Collected data entries:
━━━━━━
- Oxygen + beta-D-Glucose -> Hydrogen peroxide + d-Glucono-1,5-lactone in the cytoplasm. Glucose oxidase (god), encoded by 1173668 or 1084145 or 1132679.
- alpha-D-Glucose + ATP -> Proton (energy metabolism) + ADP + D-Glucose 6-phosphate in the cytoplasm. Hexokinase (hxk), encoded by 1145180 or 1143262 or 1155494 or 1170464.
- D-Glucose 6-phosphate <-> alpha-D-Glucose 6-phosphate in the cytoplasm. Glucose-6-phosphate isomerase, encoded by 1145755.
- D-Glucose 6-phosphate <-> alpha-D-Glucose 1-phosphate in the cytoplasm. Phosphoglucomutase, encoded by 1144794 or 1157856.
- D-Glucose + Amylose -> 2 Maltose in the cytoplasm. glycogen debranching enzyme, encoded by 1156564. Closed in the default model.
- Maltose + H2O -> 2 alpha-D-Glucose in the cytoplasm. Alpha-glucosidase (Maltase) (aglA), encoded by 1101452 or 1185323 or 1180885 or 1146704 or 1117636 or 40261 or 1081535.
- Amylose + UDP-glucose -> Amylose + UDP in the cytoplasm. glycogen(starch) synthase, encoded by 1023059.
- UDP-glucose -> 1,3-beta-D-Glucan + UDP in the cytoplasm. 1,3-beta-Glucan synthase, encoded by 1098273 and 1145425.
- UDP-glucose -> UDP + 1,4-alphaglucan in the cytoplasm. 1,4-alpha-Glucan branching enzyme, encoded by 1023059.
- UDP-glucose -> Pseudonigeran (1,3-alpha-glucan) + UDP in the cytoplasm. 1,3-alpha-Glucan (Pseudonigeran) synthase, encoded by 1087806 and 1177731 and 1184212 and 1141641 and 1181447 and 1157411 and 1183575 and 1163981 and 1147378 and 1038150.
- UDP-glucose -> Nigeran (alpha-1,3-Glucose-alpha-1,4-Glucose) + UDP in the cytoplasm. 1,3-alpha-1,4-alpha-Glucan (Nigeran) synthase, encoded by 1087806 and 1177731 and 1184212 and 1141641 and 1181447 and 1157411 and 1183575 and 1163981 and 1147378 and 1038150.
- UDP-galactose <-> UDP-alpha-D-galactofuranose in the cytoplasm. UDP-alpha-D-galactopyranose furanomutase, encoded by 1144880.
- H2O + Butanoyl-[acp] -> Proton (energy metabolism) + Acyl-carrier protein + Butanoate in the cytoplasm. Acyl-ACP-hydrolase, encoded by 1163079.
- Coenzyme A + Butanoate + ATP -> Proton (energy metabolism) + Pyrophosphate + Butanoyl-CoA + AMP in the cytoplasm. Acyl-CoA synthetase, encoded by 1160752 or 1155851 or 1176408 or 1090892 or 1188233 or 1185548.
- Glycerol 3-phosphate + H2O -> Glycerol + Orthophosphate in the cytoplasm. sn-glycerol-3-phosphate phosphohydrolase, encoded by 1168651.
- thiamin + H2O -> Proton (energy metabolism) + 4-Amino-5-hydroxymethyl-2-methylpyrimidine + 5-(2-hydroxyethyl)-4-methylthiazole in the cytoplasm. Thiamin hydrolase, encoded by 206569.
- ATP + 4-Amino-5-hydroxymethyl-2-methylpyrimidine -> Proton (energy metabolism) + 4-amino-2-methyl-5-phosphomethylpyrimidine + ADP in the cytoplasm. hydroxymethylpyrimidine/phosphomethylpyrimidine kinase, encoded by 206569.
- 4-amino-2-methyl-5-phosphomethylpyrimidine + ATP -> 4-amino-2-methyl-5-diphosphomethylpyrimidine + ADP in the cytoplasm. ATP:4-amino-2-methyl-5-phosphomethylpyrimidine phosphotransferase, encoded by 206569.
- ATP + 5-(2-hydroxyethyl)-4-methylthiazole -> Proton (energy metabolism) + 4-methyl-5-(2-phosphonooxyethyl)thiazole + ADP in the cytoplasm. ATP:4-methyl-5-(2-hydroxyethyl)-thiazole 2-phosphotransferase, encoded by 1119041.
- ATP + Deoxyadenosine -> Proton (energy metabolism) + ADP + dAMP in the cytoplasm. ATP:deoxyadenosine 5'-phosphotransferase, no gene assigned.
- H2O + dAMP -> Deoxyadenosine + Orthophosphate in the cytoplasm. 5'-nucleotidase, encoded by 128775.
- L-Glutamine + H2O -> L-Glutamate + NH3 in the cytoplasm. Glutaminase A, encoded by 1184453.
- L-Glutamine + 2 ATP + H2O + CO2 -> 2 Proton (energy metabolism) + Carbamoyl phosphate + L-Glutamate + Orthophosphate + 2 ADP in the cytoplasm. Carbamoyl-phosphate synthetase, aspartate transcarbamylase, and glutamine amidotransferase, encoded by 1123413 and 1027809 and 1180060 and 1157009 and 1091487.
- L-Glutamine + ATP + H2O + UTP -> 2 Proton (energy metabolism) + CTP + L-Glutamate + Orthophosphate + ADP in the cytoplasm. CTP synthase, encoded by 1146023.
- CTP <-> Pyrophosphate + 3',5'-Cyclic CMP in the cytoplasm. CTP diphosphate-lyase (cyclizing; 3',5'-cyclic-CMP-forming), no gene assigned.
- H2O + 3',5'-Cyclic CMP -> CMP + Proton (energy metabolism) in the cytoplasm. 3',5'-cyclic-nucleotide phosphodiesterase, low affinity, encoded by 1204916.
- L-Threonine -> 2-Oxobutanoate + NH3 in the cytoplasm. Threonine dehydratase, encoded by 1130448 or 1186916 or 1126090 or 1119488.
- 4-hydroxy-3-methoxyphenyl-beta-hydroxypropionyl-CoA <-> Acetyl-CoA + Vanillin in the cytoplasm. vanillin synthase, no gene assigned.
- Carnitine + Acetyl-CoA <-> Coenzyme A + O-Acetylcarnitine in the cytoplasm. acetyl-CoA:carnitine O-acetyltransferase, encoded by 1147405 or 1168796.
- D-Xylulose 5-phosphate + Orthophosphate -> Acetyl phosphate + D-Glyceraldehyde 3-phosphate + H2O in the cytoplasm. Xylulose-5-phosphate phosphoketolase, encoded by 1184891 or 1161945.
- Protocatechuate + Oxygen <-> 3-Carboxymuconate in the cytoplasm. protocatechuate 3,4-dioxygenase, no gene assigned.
━━━━━━
Task goal
Set down only the lines above that fall between the line holding "- D-Glucose 6-phosphate <-> alpha-D-Glucose 6-phosphate" and the line holding "- Coenzyme A", inclusive, keeping each exact.

Solution for this task
- D-Glucose 6-phosphate <-> alpha-D-Glucose 6-phosphate in the cytoplasm. Glucose-6-phosphate isomerase, encoded by 1145755.
- D-Glucose 6-phosphate <-> alpha-D-Glucose 1-phosphate in the cytoplasm. Phosphoglucomutase, encoded by 1144794 or 1157856.
- D-Glucose + Amylose -> 2 Maltose in the cytoplasm. glycogen debranching enzyme, encoded by 1156564. Closed in the default model.
- Maltose + H2O -> 2 alpha-D-Glucose in the cytoplasm. Alpha-glucosidase (Maltase) (aglA), encoded by 1101452 or 1185323 or 1180885 or 1146704 or 1117636 or 40261 or 1081535.
- Amylose + UDP-glucose -> Amylose + UDP in the cytoplasm. glycogen(starch) synthase, encoded by 1023059.
- UDP-glucose -> 1,3-beta-D-Glucan + UDP in the cytoplasm. 1,3-beta-Glucan synthase, encoded by 1098273 and 1145425.
- UDP-glucose -> UDP + 1,4-alphaglucan in the cytoplasm. 1,4-alpha-Glucan branching enzyme, encoded by 1023059.
- UDP-glucose -> Pseudonigeran (1,3-alpha-glucan) + UDP in the cytoplasm. 1,3-alpha-Glucan (Pseudonigeran) synthase, encoded by 1087806 and 1177731 and 1184212 and 1141641 and 1181447 and 1157411 and 1183575 and 1163981 and 1147378 and 1038150.
- UDP-glucose -> Nigeran (alpha-1,3-Glucose-alpha-1,4-Glucose) + UDP in the cytoplasm. 1,3-alpha-1,4-alpha-Glucan (Nigeran) synthase, encoded by 1087806 and 1177731 and 1184212 and 1141641 and 1181447 and 1157411 and 1183575 and 1163981 and 1147378 and 1038150.
- UDP-galactose <-> UDP-alpha-D-galactofuranose in the cytoplasm. UDP-alpha-D-galactopyranose furanomutase, encoded by 1144880.
- H2O + Butanoyl-[acp] -> Proton (energy metabolism) + Acyl-carrier protein + Butanoate in the cytoplasm. Acyl-ACP-hydrolase, encoded by 1163079.
- Coenzyme A + Butanoate + ATP -> Proton (energy metabolism) + Pyrophosphate + Butanoyl-CoA + AMP in the cytoplasm. Acyl-CoA synthetase, encoded by 1160752 or 1155851 or 1176408 or 1090892 or 1188233 or 1185548.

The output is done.